Durante a pandemia, Henrique adquiriu o hábito de fazer reuniões andando e agora, na volta ao trabalho presencial, não consegue mais trabalhar sentado. Com seu headphone sem fio, perambula falando alto. As pessoas se incomodam, mas ele não nota, é distraído. Henrique provavelmente entenderá de um jeito doloroso, quando mais gente voltar ao escritório e rejeitá-lo, que está sendo desrespeitoso ao não se importar com quem está no entorno. E para quem pensou “ufa, não sou igual ao Henrique ”, cuidado. É possível ser pior do que ele – ser igual à Maria.

Estamos falando de Mary Mallon, que imigrou da Irlanda para os Estados Unidos em 1883 e infectou 50 pessoas de tifo, três das quais morreram. Primeiro, Mary não sabia o que estava fazendo, pois tinha a bactéria causadora da doença, mas era assintomática. Depois, quando descobriram que era o ponto comum na explosão de casos de tifo em Nova York e a avisaram, ela não obedeceu às restrições assim mesmo. Mudou de nome e voltou a circular, o que significa que voltou a infectar pessoas. O desfecho da história é triste: a irlandesa viveu 26 anos de quarentena, até o dia de sua morte. Esse caso ficou famoso inclusive no Brasil – já ouviu a expressão “Maria Tifoide”? Agora você sabe que Maria Tifoide existiu; era Mary Mallon, e seu erro foi não respeitar as outras pessoas, assim como Henrique.

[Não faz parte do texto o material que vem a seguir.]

One subsystem of Path2Models BMID000000141006, a genome-scale metabolic model of Escherichia coli O157:H7 str. EDL933: 3 reactions and 3 genes.
The model assigns no subsystems; reactions are grouped by the KEGG pathway of their KEGG reaction. Arrows are two-way because the pipeline did not curate directions.

1. L-Valine:2-oxoglutarate aminotransferase, EC 2.6.1.42, 2.6.1.6
   3-methyl-2-oxobutanoate + L-glutamate <=> L-valine zwitterion + 2-oxoglutarate  (intracellular)
   Genes: Z5281 or Z3551 or Z4997

2. L-Isoleucine:2-oxoglutarate aminotransferase, EC 2.6.1.42, 2.6.1.67
   2-oxoglutarate + L-isoleucine zwitterion <=> (S)-3-methyl-2-oxovalerate + L-glutamate  (intracellular)
   Genes: Z5281

3. L-Leucine:2-oxoglutarate aminotransferase, EC 2.6.1.42, 2.6.1.6, 2.6.1.67
   4-methyl-2-oxopentanoate + L-glutamate <=> L-leucine zwitterion + 2-oxoglutarate  (intracellular)
   Genes: Z5281

Genes: Z5281, Z3551, Z4997

Subsystem: Glucosinolate biosynthesis
One subsystem of S_typhimurium_LT2 (behzadk/ParaGEM), a genome-scale metabolic model of an organism or community that the file does not name: 6 reactions and 6 genes.
The model file names no subsystems; reactions are grouped by the subsystem or pathway that their identifiers have in BiGG, VMH, KEGG or MetaCyc.

- L-Lysine + O2 => CO2 + H+ + H2O + 5-Aminopentanamide in the cytosol. Lysine oxygenase (EC 1.13.12.2), no gene assigned.
- H2O + 5-Aminopentanamide => 5-Aminopentanoate + Ammonia in the cytosol. APENTAMAH (EC 3.5.1.30), encoded by AAL19582_1.
- 2-Oxoglutarate + 5-Aminopentanoate <=> L-Glutamate + 5-Oxopentanoate in the cytosol. 5-aminopentanoate:2-oxoglutarate aminotransferase (EC 2.6.1.48), encoded by AAL21677_1.
- H2O + NAD+ + 5-Oxopentanoate => 2 H+ + NADH + Glutarate in the cytosol. Glutarate-semialdehyde:NAD+ oxidoreductase (EC 1.2.1.20), encoded by AAL19580_1 or AAL21676_1 or AAL23337_1.
- ATP + CoA + Glutarate => ADP + Phosphate + Glutaryl-CoA in the cytosol. Glutaryl-CoA synthetase (EC 6.2.1.6), encoded by AAL19683_1.
- FAD + H+ + Glutaryl-CoA => Crotonoyl-CoA + CO2 + FADH2 in the cytosol. Glutaryl-CoA dehydrogenase (citosol) (EC 1.3.99.7), no gene assigned.

Subsystem: Lysine metabolism
Urea cycle in Bifidobacterium bifidum S17
Subsystem of AGORA2 Bifidobacterium bifidum S17, a genome-scale metabolic model of Bifidobacterium bifidum S17, version 2.01. It holds 7 reactions and 5 genes.

- Acetyl-CoA + L-glutamate -> N-acetyl-L-glutamate(2-) + CoA + H+ in the cytosol. N-acetylglutamate synthase (EC 2.3.1.1), encoded by 883062.5.1139_19.peg. MetaNetX MNXR30582.
- N(2)-acetyl-L-ornithine + H2O <-> Acetate + Ornithine in the cytosol. Acetylornithine deacetylase, reversible (EC 3.5.1.14, 3.5.1.16), encoded by 883062.5.1137_8.peg. MetaNetX MNXR30607.
- Carbamoyl phosphate + Ornithine <-> L-citrulline + H+ + phosphate in the cytosol. ornithine carbamoyltransferase (EC 2.1.3.3), encoded by 883062.5.1136_21.peg. MetaNetX MNXR51003.
- H+ + Ornithine -> CO2 + Putrescine in the cytosol. Ornithine Decarboxylase (EC 4.1.1.17), no gene assigned. Rhea 22967; KEGG R00670; MetaNetX MNXR102209.
- S-Adenosylmethioninamine + Putrescine -> 5-Methylthioadenosine + H+ + Spermidine in the cytosol. Spermidine Synthase (EC 2.5.1.16), encoded by 883062.8.peg.646. KEGG R01920; MetaNetX MNXR95860.
- 2-acetamido-5-oxopentanoate + NADP+ + phosphate <-> N-acetyl-L-gamma-glutamyl phosphate(3-) + H+ + NADPH in the cytosol. N-acetyl-g-glutamyl-phosphate reductase (EC 1.2.1.38), encoded by 883062.5.1138_5.peg. MetaNetX MNXR571.
- L-Glutamate 5-semialdehyde -> 1-Pyrroline-5-carboxylate + H2O + H+ in the cytosol. L-Glutamate 5-Semialdehyde Dehydratase (Spontaneous), no gene assigned. Rhea 28237; KEGG R03314; MetaNetX MNXR99897.

Genes: 883062.5.1139_19.peg, 883062.5.1137_8.peg, 883062.5.1138_5.peg, 883062.5.1136_21.peg, 883062.8.peg.646
- 2-Polyprenyl-6-methoxyphenol <=> 2-Polyprenyl-6-methoxy-1,4-benzoquinone. 2-Polyprenyl-6-methoxyphenol + Oxygen <=> 2-Polyprenyl-6-methoxy-1,4-benzoquinone + H2O (R08773, EC 1.14.13.-). Catalysed by 4-hydroxy-3-polyprenylbenzoate 5-hydroxylase / 2-methoxy-6-polyprenylphenol 4-hydroxylase: coq6.

Name of this pathway: Metabolic pathways - Pimephales promelas (fathead minnow)
KEGG pathway pprm01100
Empty model structure (CompBtBs/DenoisingFBA): Valine, leucine, and isoleucine metabolism
Organism: Homo sapiens
20 reactions and 26 genes.
The model file names no subsystems; reactions are grouped by the subsystem or pathway that their identifiers have in BiGG, VMH, KEGG or MetaCyc.

reaction | equation | compartment | EC | gene rule | PMID
cBCAT2 | AKGc + leucinec <-> 4mopc + glutamatec | cytosol | 2.6.1.42, 2.6.1.6, 2.6.1.67 | BCAT1 | -
cBCAT3 | AKGc + valinec <-> 3mobc + glutamatec | cytosol | 2.6.1.42, 2.6.1.6 | BCAT1 | -
mBCAT2 | AKGm + leucinem <-> 4mopm + glutamatem | mitochondrium | 2.6.1.42, 2.6.1.6, 2.6.1.67 | BCAT2 | -
BCKD1 | 4mopm + CoAm + NADm -> CO2m + ivCoAm + NADHm | mitochondrium | 1.2.1, 1.2.1.25 | BCKDHB and DLD and DBT and BCKDHA | -
IVD | FADm + ivCoAm <-> mcrtCoAm + FADH2m | mitochondrium | 1.3.8.4, 1.3.8.7, 1.3.99.10 | IVD | -
MCC | mcrtCoAm + ATPm + HCO3m -> 3mgCoAm + ADPm + Hm + Pim | mitochondrium | 6.4.1.4 | MCCC1 and MCCC2 | -
MGCoAH | 3mgCoAm + H2Om -> HMGCoAm | mitochondrium | 4.2.1.18 | AUH | -
mBCAT3 | AKGm + valinem <-> 3mobm + glutamatem | mitochondrium | 2.6.1.42, 2.6.1.6 | BCAT2 | -
BCKD2 | 3mobm + CoAm + NADm -> CO2m + isobCoAm + NADHm | mitochondrium | 1.2.1.25 | BCKDHB and DLD and DBT and BCKDHA | -
ACOAD | FADm + isobCoAm -> mcrCoAm + FADH2m | mitochondrium | 1.3.8, 1.3.99.3 | ACADM or ACAD8 | -
ECoAH | mcrCoAm + H2Om -> 3hoxisobCoAm | mitochondrium | 4.2.1.17 | ECHS1 or (HADHA and HADHB) | -
HIBCH | 3hoxisobCoAm + H2Om -> 3hoxisobm + CoAm + Hm | mitochondrium | 3.1.2.4 | - | -
HIBD | 3hoxisobm + NADm -> 2m3opropm + Hm + NADHm | mitochondrium | 1.1.1.31 | HIBADH | -
HIBADH | 2m3opropm + H2Om + NADm -> mmalm + 2 Hm + NADHm | mitochondrium | 1.2.1.3 | ALDH3A2 or ALDH2 or ALDH1B1 or ALDH9A1 or ALDH7A1 | -
MMAL1 | 2m3opropm + CoAm + NADm -> CO2m + NADHm + propCoAm | mitochondrium | 1.2.1.27 | ALDH6A1 | -
MMAL2 | 2m3opropm + CoAm + NADm -> Hm + RmmalCoAm + NADHm | mitochondrium | 1.2.1.18 | - | -
MCM2 | RmmalCoAm -> succinylCoAm | mitochondrium | 5.4.99.2 | MMUT | -
OXCT | acetoacetatem + succinylCoAm -> acetoAcCoAm + succinatem | mitochondrium | 2.8.3.5 | OXCT1 or OXCT2 | -
MCM1 | mmalCoAm -> RmmalCoAm | mitochondrium | 5.1.99.1 | MCEE | -
THRD | threoninec -> 2oxobutyratec + NH3c | cytosol | 4.3.1.19 | - | -

Genes: BCAT1, BCAT2, BCKDHB, DLD, DBT, BCKDHA, IVD, MCCC1, MCCC2, AUH, ACADM, ACAD8, ECHS1, HADHA, HADHB, HIBADH, ALDH3A2, ALDH2, ALDH1B1, ALDH9A1, ALDH7A1, ALDH6A1, MCEE, MMUT, OXCT1, OXCT2
A KEGG organism pathway
Organism: Francisella tularensis subsp. tularensis TI0902 (Prokaryotes > Bacteria > other Gammaproteobacteria > Francisella)

[Reactions]
  3-[(3aS,4S,5R,7aS)-5-Hydroxy-7a-methyl-1-oxooctahydro-1H-inden-4-yl]-3-oxopropanoyl-CoA => Acetyl-CoA + (3aS,4S,5R,7aS)-5-Hydroxy-7a-methyl-1-oxooctahydro-1H-indene-4-carboxyl-CoA. 3-[(3aS,4S,5R,7aS)-5-Hydroxy-7a-methyl-1-oxooctahydro-1H-inden-4-yl]-3-oxopropanoyl-CoA + CoA <=> (3aS,4S,5R,7aS)-5-Hydroxy-7a-methyl-1-oxooctahydro-1H-indene-4-carboxyl-CoA + Acetyl-CoA (R13479, EC 2.3.1.16). Catalysed by acetyl-CoA acyltransferase: fadA (FTV_1461).
  9-Carboxy-6-methyl-3,7-dioxononanoyl-CoA => Acetyl-CoA + 7-Carboxy-4-methyl-5-oxoheptanoyl-CoA. 9-Carboxy-6-methyl-3,7-dioxononanoyl-CoA + CoA <=> 7-Carboxy-4-methyl-5-oxoheptanoyl-CoA + Acetyl-CoA (R13483, EC 2.3.1.16). Catalysed by acetyl-CoA acyltransferase: fadA.
  3,24-Dioxocholest-4-en-26-oyl-CoA => Propanoyl-CoA + 3-Oxochol-4-en-24-oyl-CoA. 3,24-Dioxocholest-4-en-26-oyl-CoA + CoA <=> 3-Oxochol-4-en-24-oyl-CoA + Propanoyl-CoA (R13467, EC 2.3.1.16). Catalysed by acetyl-CoA acyltransferase: fadA.
  3,22-Dioxochol-4-en-24-oyl-CoA => Acetyl-CoA + 3-Oxopregnene-20-carboxyl-CoA. 3,22-Dioxochol-4-en-24-oyl-CoA + CoA <=> 3-Oxopregnene-20-carboxyl-CoA + Acetyl-CoA (R13471, EC 2.3.1.16). Catalysed by acetyl-CoA acyltransferase: fadA.

The pathway described above: Steroid degradation - Francisella tularensis subsp. tularensis TI0902
KEGG pathway ftt00984
Class: Metabolism > Xenobiotics biodegradation and metabolism
AGORA2 Staphylococcus aureus subsp aureus 21195: Nucleotide interconversion
Organism: Staphylococcus aureus subsp aureus 21195
67 reactions and 30 genes.

1. 2,3-Cyclic UMP 3-nucleotidohydrolase, EC 3.1.4.16
   2,3-cyclic UMP(1-) + H2O → 3-UMP(2-) + H+  (cytosol)
   Genes: SA21195_RS09880 or SA21195_RS14920

2. 2,3-Cyclic CMP 3-nucleotidohydrolase, EC 3.1.4.16
   2,3-Cyclic CMP + H2O → 3-cmp + H+  (cytosol)
   Genes: SA21195_RS09880 or SA21195_RS14920

3. 2,3-Cyclic AMP 3-nucleotidohydrolase, EC 3.1.4.16
   2,3-Cyclic AMP + H2O → 3-AMP(2-) + H+  (cytosol)
   Genes: SA21195_RS14920 or SA21195_RS09880

4. 2,3-Cyclic GMP 3-nucleotidohydrolase, EC 3.1.4.16
   2,3-Cyclic GMP + H2O → 3-GMP + H+  (cytosol)
   Genes: SA21195_RS09880 or SA21195_RS14920

5. Adenylate Kinase, EC 2.7.4.3
   AMP + ATP ⇌ 2 ADP  (cytosol)
   Genes: 904728.3.1230_17.peg

6. adenylate kinase (Inorganic triphosphate), EC 2.7.4.3
   AMP + triphosphate(5-) ⇌ ADP + Diphosphate  (cytosol)
   Genes: SA21195_RS10275

7. Adentylate Kinase (GTP), EC 2.7.4.10, 2.7.4.4
   AMP + GTP ⇌ ADP + GDP  (cytosol)
   Genes: 904728.3.1230_17.peg

8. Adenylate Cyclase, EC 4.6.1.1
   ATP → 3,5-cyclic AMP(1-) + Diphosphate  (cytosol)
   Genes: SA21195_RS15030 or SA21195_RS15030

9. ADPribose Diphosphatase, EC 3.6.1.13
   ADPribose + H2O → AMP + 2 H+ + alpha-D-Ribose 5-phosphate  (cytosol)
   Genes: SA21195_RS08745

10. 3, 5-Bisphosphate Nucleotidase, EC 3.1.3.7, 3.1.3.97
   H2O + adenosine 3,5-bismonophosphate(4-) → AMP + phosphate  (cytosol)

11. ATPcytidine 5-Phosphotransferase, EC 2.7.1.213, 2.7.1.48
   ATP + Cytidine → ADP + CMP + H+  (cytosol)
   Genes: SA21195_RS09300

12. cytidine kinase (GTP), EC 2.7.1.213, 2.7.1.48
   Cytidine + GTP → CMP + GDP + H+  (cytosol)
   Genes: SA21195_RS09300

13. Cytidylate Kinase (CMP), EC 2.7.4.14, 2.7.4.25
   ATP + CMP ⇌ ADP + CDP  (cytosol)
   Genes: SA21195_RS15325

14. adenylate kinase (CTP)
   AMP + CTP ⇌ ADP + CDP  (cytosol)
   Genes: 904728.3.1230_17.peg

15. Nucleoside-Diphosphate Kinase (ATP:CDP), EC 2.7.4.6
   ATP + CDP ⇌ ADP + CTP  (cytosol)
   Genes: SA21195_RS15285

16. ribonucleoside-triphosphate reductase (CTP), EC 1.17.4.2
   CTP + Reduced thioredoxin → dCTP + H2O + Oxidized thioredoxin  (cytosol)
   Genes: SA21195_RS13625

17. adenylate kinase (dCTP)
   AMP + dCTP ⇌ ADP + dCDP  (cytosol)
   Genes: 904728.3.1230_17.peg

18. Cytidylate Kinase (dCMP), EC 2.7.4.13, 2.7.4.14, 2.7.4.25
   ATP + dCMP ⇌ ADP + dCDP  (cytosol)
   Genes: SA21195_RS15325

19. Nucleoside-Diphosphate Kinase (ATP:dCDP), EC 2.7.4.6
   ATP + dCDP ⇌ ADP + dCTP  (cytosol)
   Genes: SA21195_RS15285

20. Ribonucleoside-Diphosphate Reductase (CDP), EC 1.17.4.1
   CDP + Reduced thioredoxin → dCDP + H2O + Oxidized thioredoxin  (cytosol)
   Genes: SA21195_RS05875 and SA21195_RS05865 and SA21195_RS05870

21. Deoxyuridine Kinase (ATP:Deoxyuridine), EC 2.7.1.145, 2.7.1.21
   ATP + Deoxyuridine → ADP + dUMP + H+  (cytosol)
   Genes: SA21195_RS08400

22. Thymidylate Synthase, EC 2.1.1.45
   dUMP + 5,10-Methylenetetrahydrofolate → 7,8-Dihydrofolate + dTMP  (cytosol)
   Genes: 904728.3.2212_20.peg

23. DTMP Kinase, EC 2.7.4.12, 2.7.4.13, 2.7.4.9
   ATP + dTMP → ADP + dTDP  (cytosol)
   Genes: SA21195_RS12150

24. adenylate kinase (dTTP)
   AMP + dTTP ⇌ ADP + dTDP  (cytosol)
   Genes: 904728.3.1230_17.peg

25. Nucleoside-Diphosphate Kinase (ATP:dTDP), EC 2.7.4.6
   ATP + dTDP ⇌ ADP + dTTP  (cytosol)
   Genes: SA21195_RS15285

26. Deoxyuridine Phosphorylase, EC 2.4.2.1, 2.4.2.2, 2.4.2.3, 2.4.2.4
   Deoxyuridine + phosphate ⇌ 2-Deoxy-D-ribose 1-phosphate + uracil  (cytosol)
   Genes: (SA21195_RS08495 or SA21195_RS09925) or SA21195_RS08485

27. Inosine hydrolase, EC 3.2.2.8
   H2O + Inosine → Hypoxanthine + D-ribose  (cytosol)
   Genes: SA21195_RS06665

28. Nucleoside-Diphosphate Kinase (ATP:GDP), EC 2.7.4.6
   ATP + GDP ⇌ ADP + GTP  (cytosol)
   Genes: SA21195_RS15285

29. Nucleoside-Diphosphate Kinase (ATP:UDP), EC 2.7.4.6
   ATP + UDP ⇌ ADP + UTP  (cytosol)
   Genes: 904728.3.2253_16.peg

30. CTP Synthase (NH3), EC 6.3.4.2
   ATP + Ammonium + UTP → ADP + CTP + 2 H+ + phosphate  (cytosol)
   Genes: SA21195_RS08445

31. UTPcytidine 5-phosphotransferase, EC 2.7.1.48
   Cytidine + UTP → CMP + H+ + UDP  (cytosol)
   Genes: SA21195_RS09300

32. ribonucleoside-triphosphate reductase (UTP), EC 1.17.4.2
   Reduced thioredoxin + UTP → dUTP + H2O + Oxidized thioredoxin  (cytosol)
   Genes: SA21195_RS13625

33. adenylate kinase (dUTP)
   AMP + dUTP ⇌ ADP + dUDP  (cytosol)
   Genes: 904728.3.1230_17.peg

34. Nucleoside-Diphosphate Kinase (ATP:dUDP), EC 2.7.4.6
   ATP + dUDP ⇌ ADP + dUTP  (cytosol)
   Genes: SA21195_RS15285

35. Uridine triphosphate:AMP phosphotransferase, EC 2.7.4.10
   AMP + UTP ⇌ ADP + UDP  (cytosol)
   Genes: 904728.3.1230_17.peg

36. 5-Nucleotidase (AMP), EC 3.1.3.5
   AMP + H2O → Adenosine + phosphate  (cytosol)
   Genes: SA21195_RS14255

37. Purine-Nucleoside Phosphorylase (Adenosine), EC 2.4.2.1
   Adenosine + phosphate ⇌ Adenine + alpha-D-Ribose 1-phosphate  (cytosol)
   Genes: SA21195_RS09925 or SA21195_RS08495

38. Purine-Nucleoside Phosphorylase (Xanthosine), EC 2.4.2.-, 2.4.2.1
   phosphate + xanthosine ⇌ alpha-D-Ribose 1-phosphate + Xanthine  (cytosol)
   Genes: SA21195_RS08495 or SA21195_RS09925

39. Ribonucleoside-Diphosphate Reductase (ADP), EC 1.17.4.1
   ADP + Reduced thioredoxin → dADP + H2O + Oxidized thioredoxin  (cytosol)
   Genes: SA21195_RS05870 and SA21195_RS05865 and SA21195_RS05875

40. adenylate kinase (dATP)
   AMP + dATP ⇌ ADP + dADP  (cytosol)
   Genes: 904728.3.1230_17.peg

41. guanylate kinase (GMPdATP), EC 2.7.4.8
   dATP + GMP ⇌ dADP + GDP  (cytosol)
   Genes: SA21195_RS05180

42. Nucleoside-Diphosphate Kinase (ATP:dADP), EC 2.7.4.6
   ATP + dADP ⇌ ADP + dATP  (cytosol)
   Genes: SA21195_RS15285

43. ATP:AMP Phosphotransferase Ec:2.7.4.11
   ATP + dAMP(2-) ⇌ ADP + dADP  (cytosol)
   Genes: SA21195_RS10275

44. Ribonucleoside-Diphosphate Reductase (GDP), EC 1.17.4.1
   GDP + Reduced thioredoxin → dGDP + H2O + Oxidized thioredoxin  (cytosol)
   Genes: SA21195_RS05865 and SA21195_RS05870 and SA21195_RS05875

45. adenylate kinase (dGTP)
   AMP + dGTP ⇌ ADP + dGDP  (cytosol)
   Genes: 904728.3.1230_17.peg

46. Deoxyguanylate Kinase (dGMP:ATP), EC 2.7.4.12, 2.7.4.13, 2.7.4.8
   ATP + dGMP ⇌ ADP + dGDP  (cytosol)
   Genes: SA21195_RS05180

47. Nucleoside-Diphosphate Kinase (ATP:dGDP), EC 2.7.4.6
   ATP + dGDP ⇌ ADP + dGTP  (cytosol)
   Genes: SA21195_RS15285

48. Ribonucleoside-Diphosphate Reductase (UDP), EC 1.17.4.1
   Reduced thioredoxin + UDP → dUDP + H2O + Oxidized thioredoxin  (cytosol)
   Genes: SA21195_RS05865 and SA21195_RS05870 and SA21195_RS05875

49. ribonucleoside-triphosphate reductase (ATP), EC 1.17.4.2
   ATP + Reduced thioredoxin → dATP + H2O + Oxidized thioredoxin  (cytosol)
   Genes: SA21195_RS13625

50. ribonucleoside-triphosphate reductase (GTP), EC 1.17.4.2
   GTP + Reduced thioredoxin → dGTP + H2O + Oxidized thioredoxin  (cytosol)
   Genes: SA21195_RS13625

51. Thymidine Kinase (ATP:Thymidine), EC 2.7.1.145, 2.7.1.21
   ATP + Thymidine → ADP + dTMP + H+  (cytosol)
   Genes: SA21195_RS08400

52. uridylate kinase (UMP), EC 2.7.4.22
   ATP + UMP → ADP + UDP  (cytosol)

53. Adenylosuccinate Synthase, EC 6.3.4.4
   L-aspartate + GTP + IMP → N6-(1,2-Dicarboxyethyl)-AMP + GDP + 2 H+ + phosphate  (cytosol)
   Genes: 904728.3.2030.peg

54. ITPcytidine 5-phosphotransferase, EC 2.7.4.14
   Cytidine + ITP(3-) → CMP + H+ + IDP(3-)  (cytosol)
   Genes: SA21195_RS15325

55. Nucleoside-Diphosphate Kinase (ATP:IDP), EC 2.7.4.6
   ATP + IDP(3-) ⇌ ADP + ITP(3-)  (cytosol)
   Genes: SA21195_RS15285

56. Deoxyadenosine Kinase, EC 2.7.1.145, 2.7.1.74, 2.7.1.76
   ATP + 2-deoxyadenosine → ADP + dAMP(2-) + H+  (cytosol)
   Genes: (SA21195_RS15885 or SA21195_RS15880) and (SA21195_RS15880 or SA21195_RS15885)

57. 5-Nucleotidase (dAMP), EC 3.1.3.5, 3.1.3.89
   dAMP(2-) + H2O → 2-deoxyadenosine + phosphate  (cytosol)
   Genes: SA21195_RS14255

58. Guanylate Kinase (GMP:ATP), EC 2.7.4.8
   ATP + GMP ⇌ ADP + GDP  (cytosol)
   Genes: SA21195_RS05180

59. GMP Reductase, EC 1.7.1.7
   GMP + 2 H+ + NADPH → IMP + NADP+ + Ammonium  (cytosol)
   Genes: 904728.3.2500.peg

60. IMP Dehydrogenase, EC 1.1.1.205
   H2O + IMP + NAD+ → H+ + NADH + Xanthosine 5-phosphate  (cytosol)
   Genes: SA21195_RS07215

61. GMP Synthase, EC 6.3.5.2
   ATP + L-glutamine + H2O + Xanthosine 5-phosphate → AMP + L-glutamate + GMP + 2 H+ + Diphosphate  (cytosol)
   Genes: 904728.3.622_17.peg

62. 5-Nucleotidase (GMP), EC 3.1.3.5
   GMP + H2O → Guanosine + phosphate  (cytosol)
   Genes: SA21195_RS14255

63. Guanosine ribohydrolase, EC 3.2.2.1
   Guanosine + H2O → Guanine + D-ribose  (cytosol)
   Genes: SA21195_RS06665

64. 5-Nucleotidase (XMP), EC 3.1.3.5
   H2O + Xanthosine 5-phosphate → phosphate + xanthosine  (cytosol)
   Genes: SA21195_RS14255

65. Xanthosine hydrolase, EC 3.2.2.8
   H2O + xanthosine → D-ribose + Xanthine  (cytosol)
   Genes: SA21195_RS06665

66. 5-Nucleotidase (dGMP), EC 3.1.3.5, 3.1.3.89
   dGMP + H2O → Deoxyguanosine + phosphate  (cytosol)
   Genes: SA21195_RS14255

67. ATP:Deoxyguanosine 5-Phosphotransferase, EC 2.7.1.113
   ATP + Deoxyguanosine → ADP + dGMP + H+  (cytosol)
   Genes: (SA21195_RS15885 or SA21195_RS15880) and (SA21195_RS15885 or SA21195_RS15880)

Genes: SA21195_RS09880, SA21195_RS14920, 904728.3.1230_17.peg, SA21195_RS10275, SA21195_RS15030, SA21195_RS08745, 904728.3.2030.peg, SA21195_RS08445, SA21195_RS09300, SA21195_RS15325, SA21195_RS15885, SA21195_RS15880, SA21195_RS05180, SA21195_RS12150, SA21195_RS08400, SA21195_RS08495, SA21195_RS09925, SA21195_RS08485, 904728.3.2500.peg, 904728.3.622_17.peg, SA21195_RS06665, SA21195_RS07215, SA21195_RS15285, 904728.3.2253_16.peg, SA21195_RS14255, SA21195_RS05870, SA21195_RS05865, SA21195_RS05875, SA21195_RS13625, 904728.3.2212_20.peg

Esses dois casos, ambos reais, ilustram bem o que é etiqueta e o que significa se comportar em sociedade. Não é saber usar os talheres certos para comer lagosta e caranguejo; é respeitar os outros. E requer dois movimentos simples: (1) prestar atenção ao que faz mal aos demais e (2) importar-se com isso e evitar fazê-lo. O que explica por que se fala, cada vez mais, em uma nova etiqueta pós-pandêmica. Se as pessoas ficaram diferentes, o respeito naturalmente tem de incluir as diferenças.